Since the present invention is as described above, it is particularly suitable as a heat transfer tube for heat exchangers that require high performance, such as compact gas-to-gas heat exchangers, and can be used as a heat exchanger tube for other heat exchangers as necessary. It is also commonly used for heat exchanger tubes.
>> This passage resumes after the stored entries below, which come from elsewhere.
TCA cycle in Gemmobacter aquarius HYN0069

Genome GCF_003060865.1 (Alphaproteobacteria); 13 of 16 orthologous groups present.

- GltA, Citrate synthase (COG0372; EC 2.3.3.16): HYN69_RS07315 (WP_108435167.1, 431 aa)
  oxaloacetate + acetyl-CoA + H2O = citrate + CoA + H(+)
- AcnA, Aconitase A (COG1048; EC 4.2.1.3): HYN69_RS11095 (WP_108435789.1, 895 aa)
  citrate = D-threo-isocitrate
- Icd, Isocitrate dehydrogenase (COG0538; EC 1.1.1.42): HYN69_RS08315 (WP_108435332.1, 404 aa)
  D-threo-isocitrate + NADP(+) = 2-oxoglutarate + CO2 + NADPH
- IcdM, Isocitrate dehydrogenase (COG2838; EC 1.1.1.42): HYN69_RS13265 (WP_108436156.1, 740 aa)
  D-threo-isocitrate + NADP(+) = 2-oxoglutarate + CO2 + NADPH
- LeuB, Isocitrate dehydrogenase (COG0473; EC 1.1.1.42): HYN69_RS01350 (WP_108434159.1, 368 aa)
  D-threo-isocitrate + NADP(+) = 2-oxoglutarate + CO2 + NADPH
- SucA, 2-oxoglutarate dehydrogenase complex, dehydrogenase (E1) component (COG0567; EC 1.2.4.2): HYN69_RS13155 (WP_108436142.1, 986 aa)
  N(6)-[(R)-lipoyl]-L-lysyl-[protein] + 2-oxoglutarate + H(+) = N(6)-[(R)-S(8)-succinyldihydrolipoyl]-L-lysyl-[protein] + CO2
- SucD, Succinyl-CoA synthetase, alpha subunit (COG0074; EC 6.2.1.5): HYN69_RS16140 (WP_108436647.1, 299 aa)
  succinate + ATP + CoA = succinyl-CoA + ADP + phosphate
- SucC, Succinyl-CoA synthetase, beta subunit (COG0045; EC 6.2.1.5): HYN69_RS13135 (WP_108436139.1, 397 aa), HYN69_RS16135 (WP_108436646.1, 390 aa)
  succinate + ATP + CoA = succinyl-CoA + ADP + phosphate
- SdhA, Succinate dehydrogenase, flavoprotein subunit (COG1053; EC 1.3.5.1): HYN69_RS13080 (WP_108436129.1, 600 aa)
  a quinone + succinate = fumarate + a quinol
- SdhB/FrdB, Succinate dehydrogenase, Fe-S protein subunit (COG0479; EC 1.3.5.1): HYN69_RS13065 (WP_108436127.1, 258 aa)
  a quinone + succinate = fumarate + a quinol
- FumC, Fumarase hydratase, class II (COG0114; EC 4.2.1.2): HYN69_RS11565 (WP_108435872.1, 464 aa)
  (S)-malate = fumarate + H2O
- Mdh, Malate dehydrogenase (COG0039; EC 1.1.1.37): HYN69_RS13125 (WP_108436137.1, 320 aa)
  (S)-malate + NAD(+) = oxaloacetate + NADH + H(+)
- AllD, Malate dehydrogenase (COG2055; EC 1.1.1.37): HYN69_RS18940 (WP_108437473.1, 341 aa)
  (S)-malate + NAD(+) = oxaloacetate + NADH + H(+)
Not found in this genome: AcnB (COG1049), TtdA (COG1951), FumA (COG1838)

[Brief explanation of drawings]

FIG. 1 is a perspective view of a part of a heating tube formed by processing a thin plate, FIG. 2 is a perspective view of an example of the heat exchanger tube of the present invention formed by processing the heating tube of FIG. 1, and FIG. Fig. 4 is a front view of the heating tube shown in Fig. 1, Fig. 4 is a front view of the heat exchanger tube shown in Fig. 2, and Fig. 5 is a sectional view showing the state in which the cap is attached to the cylindrical end of the heat transfer tube shown in Fig. 4. , 6th I2! 5 is a cross-sectional view showing a modification of FIG. 5, FIG. 7 is a front view of another example of the heat exchanger tube of the present invention, and FIG. 8 is a front view of a part of the same example.

Claims (1)

[Scope of Claims] 1. A pleated tube is constructed by bending a thin plate alternately inside and out into a V-shape or a V-shape with rounded corners and winding it into a tube, and sealing the seams. The area from the bottom of the valley to the vicinity of the top is deformed to an appropriate width, sealed and sealed, and the top beyond that is pressed and bent smoothly to form a cylindrical end slightly smaller than the outer diameter of the pleated tube, and then A fine pitch deep pleated heat exchanger tube characterized by being inserted into a mouthpiece having an outer diameter slightly larger than or equal to the outer diameter of the pleated tube and then brazed or welded. 2. The fine pitch deep pleat type heat transfer tube according to claim 1, wherein both the inner and outer heat transfer surfaces are knurled. 3. The fine pitch deep pleat type heat exchanger tube according to claim 1, wherein either the inner or outer surface of the heat transfer surface is knurled.